Überhaupt sind die allermeisten pieces, die Mauerbau und israelische Besatzung kritisieren, gar nicht von palästinensischen Künstler_innen gesprüht worden, die selbst unmittelbar von der Besatzung betroffen sind. Qalandiya ist ein Knotenpunkt des internationalen Street-Art-Tourismus, eine bemerkenswerte Ballung des Street-Art-Phänomens und dessen ‚Glokalisierung’, wie sie Marcus Ryll an Anlehnung an Ronald Robertsons Begriffschöpfung beschreibt. Sie versucht das Wechselverhältnis lokal entwickelter Praktiken, deren globale Verbreitung und die daran anschließende kreative Aneignung andernorts zu beschreiben. Ryll beschreibt die Glokalisierung von Street-Art auf zwei Ebenen: Auf der einen Seite lässt das ambivalente Zusammenspiel marktförmiger Massenmedien und szene-interner Blogs das Image der Subkultur, das durch eine bestimmte Auswahl an Arbeiten geformt wird, in den interessierten Öffentlichkeiten um den Globus herum zirkulieren. Es ermutigt so weltweit Menschen, die Idee von Street-Art zu adaptieren. Andererseits ist es vor allem den wenigen (auch kommerziell) sehr erfolgreichen Street-Artists aus den USA und Europa vorbehalten, auch in andere Städte und Hot Spots wie den Grenzübergang zu reisen, um dort ihre Arbeiten sichtbar werden zu lassen. (Ryll 2009, S.182 f.) Das führt dazu, dass sich die drei von Ryll ausgemachten Faktoren gegenseitig potenzieren: Partizipationschancen, Zugang zu anderen Kreativen und ihren Medien zu finden, kulturökonomische Verwertbarkeit, und Finanzierbarkeit, was Werkzeuge, Farben, Kommunikationsmedien und vielleicht Reisetätigkeit betrifft. (ebd., S.184) Obwohl Street-Art zunehmend ein globales Phänomen ist, genießen vor allem die Street-Art-Stars wie Banksy, Space Invader oder Shepard Fairey internationale Aufmerksamkeit und die damit verbundene Deutungsmacht. Ihre Prominenz kanalisiert die öffentliche Wahrnehmung der durch Street-Art geübten Kritiken. Faris und seine Mitstreiter_innen des Peace & Freedom Youth Forum (PFF) schlagen der von Ryll treffend analysierten Logik mit ihrem Projekt Send a Message ein Schnippchen …
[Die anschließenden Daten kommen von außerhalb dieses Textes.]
Organism: Homo sapiens
Source: miEAA, NPInter mature

microRNAs (20):
hsa-miR-1224-3p, hsa-miR-1260a, hsa-miR-1260b, hsa-miR-1470, hsa-miR-199a-3p, hsa-miR-199b-3p, hsa-miR-2116-3p, hsa-miR-3176, hsa-miR-4253, hsa-miR-4256, hsa-miR-4277, hsa-miR-4302, hsa-miR-4304, hsa-miR-532-3p, hsa-miR-574-3p, hsa-miR-575, hsa-miR-593-3p, hsa-miR-642a-5p, hsa-miR-675-3p, hsa-miR-711

microRNA set: CALCOCO1
GO term: gamma-glutamyl carboxylase activity
Species: Mus musculus
Database: Gene Ontology annotations
Description: Catalysis of the reaction: peptidyl-glutamate + reduced vitamin K + CO2 + O2 = peptidyl-gamma-carboxyglutamate + vitamin K epoxide.
Identifier: GO:0008488
Parent terms: is a carboxy-lyase activity
Aspect: molecular function
Evidence codes: IBA biological aspect of ancestor; IDA direct assay; IEA electronic annotation; IMP mutant phenotype; ISO sequence orthology; ISS sequence or structural similarity

Genes annotated directly (1):
- Ggcx (gamma-glutamyl carboxylase): enables, IMP (part of peptidyl-glutamic acid carboxylation; part of protein maturation; occurs in endoplasmic reticulum lumen) PMID:17327402; IMP PMID:17327402; IDA (has input Bglap) PMID:25264202; IEA; 3 more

“Send a Message” Botschaften

Auf Send a Message bin ich – natürlich – übers Internet aufmerksam geworden, als ich vor Beginn meiner Reise anfing zu recherchieren. Das Projekt ist eine Kooperation mit niederländischen Aktivist_innen, die Send a Message gemeinsam mit Faris & Co. auf einem Workshop in den Niederlanden entwickelt haben. Für 30 Euro konnten bis 2010 kurze Botschaften via Internet bestellt werden, die vom PFF an die West Bank Barrier gesprüht werden. Die einzelnen Graffiti werden als Digitalfoto an die Auftraggeber_innen aus aller Welt gemailt. Von dem Gewinn wird ein offenes Jugendzentrum in Bir Zeit finanziert. Wie passt das zu dem Hype, der seit geraumer Zeit um Street-Art gemacht wird und längst die West Bank Barrier erreicht hat?

 

Von ersten Kritzeleien in antiken Badehäusern, über die haushohen Propagandabilder der mexikanischen Revolution 1910 oder Anti-Bush-murals in Nordirland: Immer wieder versuchen Menschen subversive und auch hegemoniale Botschaften in mehr oder minder kunstvollen Formaten im öffentlichen Raum zu installieren, zu etablieren und durchzusetzen. (Vgl. Lorenz 2009 34f.) Street-Art im engeren Sinne bezeichnet aber eine eigene, noch nicht abgeschlossene Kunstbewegung, die ganz wesentlich aus dem American Graffiti Writing hervorgegangen ist. In den 1960er Jahren begannen nämlich Jugendliche aus Brooklyn und der Bronx, sich von ihren marginalisierten Positionen mittels Edding und Sprühdose zu emanzipieren, indem sie den Stadtraum mit ihren Zeichen taggten (ebd., S.41). Das szeneimmanente Individuationsbedürfnis und die zunehmende Kommerzialisierung von Graffiti-Kultur und -Ästhetiken führte Stück für Stück zur Erweiterung der Street-Art-Techniken und -Stile, so kam in den 1980er und 1990er Jahren etwa der Einsatz von Schablonen und cut outs, später auch von Skulpturen aus Holz, Styropor oder Wolle hinzu (Ebd. S.42.).

Der battle um die innovativste Technik und die wagemutigste Ortswahl, die genialste Intervention in den durch kapitalistische Eigentumsverhältnisse und bürgerliches Kunstverständnis vorstrukturierten Raum hat im Laufe der letzten vierzig Jahre immer aufwendigere Arbeiten hervorgebracht. Street-Art entwickelte sich von der spontanen künstlerischen Darstellung von letztendlich textualen tags hin zu einer einem Sammelsurium immer aufwendigeren und komplexeren grafischen und später auch skulpturalen Arbeiten.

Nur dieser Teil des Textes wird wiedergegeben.